Всему, что знал и умел сам, обучил Хирон Ясна. Поведал мудрый кентавр подростку о мире и войнах, о земле и Олимпе. Не удержался похвастать, что, когда Ясон был маленьким, почтила его своим вниманием богиня Гера.
За эти годы состарился Хирон, поседела его голова. Уж не столь зорок глаз кентавра, не так стремителен его бег. Похоронил Хирон за это время немало друзей. В царство мертвых ушла и возлюбленная Федора. Можно было подумать о близкой кончине, чтобы в порядок привести дела и мысли. Но одно лишь терзало старого кентавра: так и не смог он рассказать правду о происхождении Ясона, правду о том предательстве, что совершил родной Ясону по крови человек, брат отца Ясона Пелий. И эта тайна тяжким бременем лежала на сердце кентавра.

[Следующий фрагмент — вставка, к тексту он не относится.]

Gene set: Identifying Calcium Channel Blocker GSE129793 4
Species: Homo sapiens
Database: Enrichr library RNAseq Automatic GEO Signatures Human
Study: GSE129793
Set type: genes differentially expressed between conditions of a GEO RNA-seq study

Up-regulated or higher (250):
ZNF804A CNTNAP2 KLC3 ABI3BP PCDHGA9 GPR135 FAM184B CYP7B1 RP11-762I7.5 RP13-104F24.1 HSD17B2 UVSSA BOLA1 LL0XNC01-116E7.1 KRT18P34 CTC-493P15.2 LRRC37A9P SLC19A3 LRP5L MYORG CCDC30 DSTNP1 PRR14L PARD3B ZNF682
ZNF385C CDC20B ADRA1A ANKUB1 RP11-302B13.5 ARHGAP25 CAPS CRACR2A CDK10 SLC47A2 DOCK5 CHURC1-FNTB RP11-34P13.15 RP11-468E2.2 KRT18P5 CEACAM1 RP11-75L1.2 SPIN2A CTD-3105H18.18 RP11-454L9.2 ZNF485 ZNF783 RP13-582O9.6 TMEM266 HSD17B7P2
AC008072.1 RP11-274B21.12 SLC16A4 CH17-5A7.1 AF111168.1 GRM3 SPATA31G1 TGFBR3L TSNARE1 RP11-561C5.4 EPHB6 ABHD16B DGCR5 CYP17A1 ITGB4 CCDC13 MSL3B POM121B ZNF714 LRRK1 ZNF658B AP000275.65 H3P16 FANCA RP11-274B21.2
CCL22 TPTE2P2 SNCAIP RP5-1022E24.6 CYB561A3 CNTRL HLA-DMA PRH1-PRR4 CICP27 AMDHD2 MINDY4 RNASE4 NPIPA1 CNTNAP3P2 WDR83 DNM3 RP5-864K19.6 SLFN12L RP11-834C11.7 NOTCH4 ANKRD20A3P DIPK2B FREM2 GPER1 SLC5A2
FAM86DP NPHS1 TNFAIP2 ZNF165 RGS12 CELSR1 RP11-677M14.6 CD300E SLC13A5 TRA2A RP11-309L24.4 RP11-529K1.3 COL4A4 ZNF26 TMEM138 PCDHGA12 NBPF2P ROBO1 SHOX CSAD TNRC6C TBC1D3I RP11-474G23.1 GTF2H4 PLXNC1
TRAIP SLIT3 RP11-949J7.8 KMT2D RP11-927P21.7 FAR2P1 TNR ADAM28 RP11-497H16.5 NBPF19 ADGRE2 NT5C1A RP11-347C12.1 AC005086.3 KIF5C TAC4 TTLL3 RP5-1198O20.5 NUTM2D ALX3 ZNF223 GPR75 CMSS1 POLR2J2 ANKRD36
PCDHB14 MANEAL SPDYE2 GPR75-ASB3 ACP7 PRR19 RP11-98J23.1 AKAP3 MTCL2 CDRT4 AC083899.1 CLSPN TIMELESS EIF3CL GTF2IP20 TMPPE CDKL1 CEP128 RAD54L2 SVEP1 CDK3 DNHD1 SMG1P2 DTD2 CTSK
ELAPOR1 RP11-242D8.3 HDAC4 RBM4B TTC21A CYP3A5 GALR1 CHRD KDM5A LONRF2 UTP14C SMIM22 AL136097.1 CIITA MAFA TET3 PCNT CPSF4 FAIM ING5 RIPOR3 HCG27 ADRA2C MSH5-SAPCD1 BTBD8
CCDC150 RCE1 NINJ2 OR7D2 BEAN1 ZP3 TRPC3 TMEM191B NBPF20 ADAMTSL3 RP1L1 VCPKMT RGPD5 OR7E14P ZBTB7C RP4-777O23.3 RP11-434D12.1 KMT2A DNAH5 RP11-974F13.5 ATXN7L1 ZC3H12D RP11-313P13.4 LMNB1 WDR4
CC2D2B ISY1-RAB43 ABCA8 RPL36A-HNRNPH2 SLC35E1P1 FAM186B GPAT2 MTMR10 GABRP NPIPB4 DIP2C-AS1 CACNA2D3 RP11-586D19.1 C10orf67 RP11-561B11.2 GRIN2C LRRC37A4P ANKLE1 FAM27B FDXACB1 PCDHB3 RP11-468E2.1 LAMA5 CD37 SHPK

Down-regulated or lower (250):
DESI2, TMEM60, TPP2, THAP5, PHF1, GPHRB, TIMM10B, PCGF5, UBE2Q2P16, FRG1, GRK4, IFNAR1, SCAMP1, ASNSD1, LDHA, NIPSNAP3A, GPR22, RP11-111M22.2, PRR4, SREK1IP1, LDHAP4, EEF1A1P13, AC002310.11, PSMD6, RWDD1,
NECAB1, DSTN, CTC-554D6.1, ISCA2, LRMDA, AC006449.1, VIPR2, RETREG1, MDH2, SPIN2B, LA16C-306E5.2, RSPH9, CORO2A, THOC7, IFNGR1, PRDX3, PPP1R3D, NGLY1, ETV4, PLN, NOL3, RAB7A, FBXO2, COX5A, CMAS,
LL0XNC01-116E7.4, PMS2P6, AL513122.1, MBTPS2, ENO2, PRR5L, MZB1, RAB6A, RWDD4, LYPLA1, VAPA, C7orf25, CCDC160, TPMT, GRIA1, HEBP1, CD9, FAM216A, LSM12P1, PFDN4, RPL17-C18orf32, TEX30, TXNDC9, CIBAR1, EXOC6,
RPF1, SFXN4, TMCO1, COPS2, DDX11L9, NXT2, TUBA1C, RP5-1187M17.10, CRIPT, EEF1AKMT2, LSM11, GDF15, PNPLA8, RIOK2, SLC9A4, CLEC3A, ACTR10, ZNF610, VDAC1, CEP164P1, DIPK1A, PPP2R3C, PLPP7, GYG1, ZNF138,
AC006449.2, NCEH1, VEGFB, SETD9, RBM18, HOGA1, AGA, GPX3, SEC24B, VDAC2, RP11-305M3.2, PPP1R35, DENR, ETFRF1, EIF3E, GPR146, TMEM102, GUF1, GLO1, BBS12, GOLT1B, RP11-114M5.1, ZNF502, RP11-504G3.4, MOB4,
CTD-3138B18.4, MTREX, PTGES3, AL135787.1, SLC38A2, HELQ, TMEM123, PLS1, DPM1, UCP2, SIRT4, LSM12, HS6ST2, NR4A1, RP11-435I10.4, TPRG1, WDSUB1, METTL23, CD34, COXFA4L2, C11orf96, ACTR6, KCND1, TMED7, MMGT1,
COX6A2, RP11-108O10.8, PLAA, PRELID3B, TNFRSF6B, LYPLAL1, SEPTIN6, BTF3L4, VBP1, RP11-290H9.2, CARNMT1, DYNLT3, PKM, CUL4B, HPRT1, NPY6RP, GTF3C3, FSBP, PTGDS, IPCEF1, GRPEL1, VTA1, SLC2A1, CCNYL2, SIGIRR,
COG6, TGDS, SLC2A10, AC004980.9, NUDT15, RAB43, ATP2A3, MPC1, RP11-574F21.3, MOSPD2, RNF5, MSMO1, PIP5K1B, NDUFV2, AL022067.1, TPI1, RAB11A, EIF2S1, TFG, TMEM176A, ESD, ALDOA, PGK1, RRAD, IPO7,
POLR2M, SYCP2, PPME1, CNOT11, RP11-463D19.2, INPP4B, RCN1P2, MTRF1L, COPS8, FAM131C, CNST, NOL11, SLC7A5P2, SLC67A1, C4orf33, ATP1B4, PAQR8, CES2, POT1, RNF2, RWDD2A, RAB3A, STXBP3, NRAP, VNN1,
AASDHPPT, PPIF, HTATIP2, SNX6, NAMPT, CLDN6, ARL8B, OTULINL, ZNF25, PDCD5, THAP2, PLA2G12A, MCUR1, TRIP4, TRMT10C, IDH3A, KRT10, GRSF1, DCUN1D1, C5orf22, SPATA31H1, RP11-611O2.3, SPCS2P4, HPDL, SCLY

Не раз, и не два приставал Ясон к приемному отцу с расспросами, пытаясь узнать причину той задумчивости и печали, что временами туманила взор старого кентавра.
О, Хирон,- приставал юноша.- Разве есть у тебя заботы, которые я не сумел бы развеять? Разве я не воспитан тобой в почтении и уважении - и не выполню того, что тебе, видимо, не по силам, но что мешает тебе радоваться жизни?
Лишь молодость радостна, Ясон,- отнекивался кентавр.- Ну, какие у меня хлопоты-заботы? Просто годы дают знать о себе - вот и все, а тут, сам рассуди, чем ты мне поможешь?
Старость приходит к каждому - и это правильно, потому что следом за старостью приходит смерть, чтобы освободить для юных и здоровых место под солнцем.
Глупые мысли! -сердился Ясон, видя, как сдал кентавр в последнее время.- Разве тут мало места?! - указывал юноша на дальние горизонты.